Início Mundo Artigo: Medo só fortalecerá os conservadores
Mundo

Artigo: Medo só fortalecerá os conservadores

Envie
Envie

Quando a deputada Jo Cox foi assassinada, há quase um ano, tentei me confortar com a ideia de que isso pudesse ao menos pôr fim à primavera do ressentimento político. O assassino era um neofascista que se irritava com defesa dos refugiados e imigrantes por Cox. Pensei que algum senso de decência retornaria à campanha do Brexit. Meu país teria que perceber que o amargo nacionalismo estimulado por políticos e meios de comunicação de direita o estava transformando numa paródia sombria, desesperançosa e brutal de si mesma. Pensei que o povo só poderia reagir ao assassinato de um político com nojo da política que nos levou a esse ponto. Estava errado.

O Reino Unido ruma a outra importante votação: as eleições gerais do próximo mês. E assim como em 2016, a campanha sofreu com um ato de violência terrível. No rescaldo do atentado em Manchester, surgem vastos sinais de uma decência instintiva: taxistas ajudando a retirar sobreviventes, estranhos abrindo suas casas a pessoas vulneráveis, milhares doando sangue, a recusa em deixar que a crueldade de um homem colocasse as pessoas contra seus vizinhos. Mas o terrorismo é sempre político, e essa atrocidade terá efeitos políticos.

O Reino Unido virou um lugar muito mais sórdido desde o Brexit. A violência contra as minorias étnicas e sexuais tem aumentado, tabloides rugem “Inimigos do povo” e “Esmagar os sabotadores”, e a atmosfera política traz um autoritarismo implícito. Os descontentes com o Brexit são “traidores” e “elitistas”, que reclamam e choramingam.

A maior parte desse sentimento ecoa na pessoa da premier Theresa May, que goza de popularidade quase sem precedentes numa população que ela quase sempre se esforça para evitar. Enquanto comícios do líder trabalhista Jeremy Corbyn transbordam de gente, May opta por projetar a imagem de uma burocrata inerte, mas capaz. Mas seu histórico como ministra do Interior e premier está cheio de desastres e reviravoltas, e ela parece impulsionada por uma ideologia antimigração fanática. Não só quer reduzir a migração interna, mesmo que isto signifique um cancelamento desastroso dos acordos com a União Europeia: ainda insistiu que estudantes estrangeiros virassem alvos das agências de imigração.

A campanha eleitoral foi até suspensa por respeito às vítimas. No entanto, permitiu que May reafirmasse a imagem de si mesma como líder forte, estável e séria, capaz de tomar decisões difíceis. O governo enviou 5.000 soldados para patrulhar as ruas. A decisão pode ou não ter sido motivada politicamente, mas tem efeitos políticos imediatos. Uma medida como esta pode ser interpretada como caos e fraqueza.
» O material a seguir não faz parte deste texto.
AGORA2 Escherichia coli O26 H11 str CVM10026: Plant polysaccharide degradation
Organism: Escherichia coli O26 H11 str CVM10026
3 reactions and 1 gene.

- H2O + Melibiose -> D-Galactose + D-glucose in the cytosol. a-galactosidase (melibiose) (EC 3.2.1.22), encoded by BC59_RS21400. MetaNetX MNXR93706.
- H2O + Stachyose <-> D-Galactose + Raffinose in the cytosol. a-galactosidase (stachyose) (EC 3.2.1.22), encoded by BC59_RS21400. MetaNetX MNXR35877.
- H2O + Raffinose -> D-Galactose + Sucrose in the cytosol. Raffinose galactohydrolase (EC 3.2.1.22), encoded by BC59_RS21400. MetaNetX MNXR32322.
Atrazine degradation in Ligilactobacillus salivarius cp400
Subsystem of Lactobacillus salivarius cp400 (Tjmoutinho/Lactobacillus), a genome-scale metabolic model of Ligilactobacillus salivarius cp400. It holds 4 reactions and 3 genes.
The model file names no subsystems; reactions are grouped by the subsystem or pathway that their identifiers have in BiGG, VMH, KEGG or MetaCyc.

1. rxn04779 (rxn04779_c), EC 3.5.4.-
   H2O + H+ + Cyromazine <=> NH3 + N-Cyclopropylammeline  (cytosol)
   Genes: 1273133_._3_._peg_._1050

2. rxn04780 (rxn04780_c), EC 3.5.4.-
   H2O + H+ + N-Cyclopropylammeline <=> NH3 + N-Cyclopropylammelide  (cytosol)
   Genes: 1273133_._3_._peg_._1050

3. rxn04781 (rxn04781_c), EC 3.5.4.-
   H2O + H+ + N-Cyclopropylammelide <=> Cyanuric acid + Cyclopropylamine  (cytosol)
   Genes: 1273133_._3_._peg_._1050

4. biuret amidohydrolase (rxn03849_c), EC 3.5.1.84
   H2O + Biuret <=> NH3 + Allophanate  (cytosol)
   Genes: 1273133_._3_._peg_._1087 or 1273133_._3_._peg_._1550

Mas desta vez pode ser diferente. Desde o Brexit, estão presentes todos os elementos que podem levar as pessoas a acolher soldados nas ruas e aplaudir quem os pôs lá. Um líder popular que busca concentrar poder; uma atmosfera de medo, suspeita e tensão; um ressurgimento do culto ao Estado e seus símbolos; o trauma da violência e a ameaça de quem está do outro lado. Isso não apenas ajuda os conservadores: é um microcosmo do que representam. A presença de homens fortemente armados no dia a dia não impõe tanto a ordem — pela percepção de que não é comum, que vivemos em tempos perigosos e excepcionais, um estado de sítio não declarado. E esta impressão não está errada.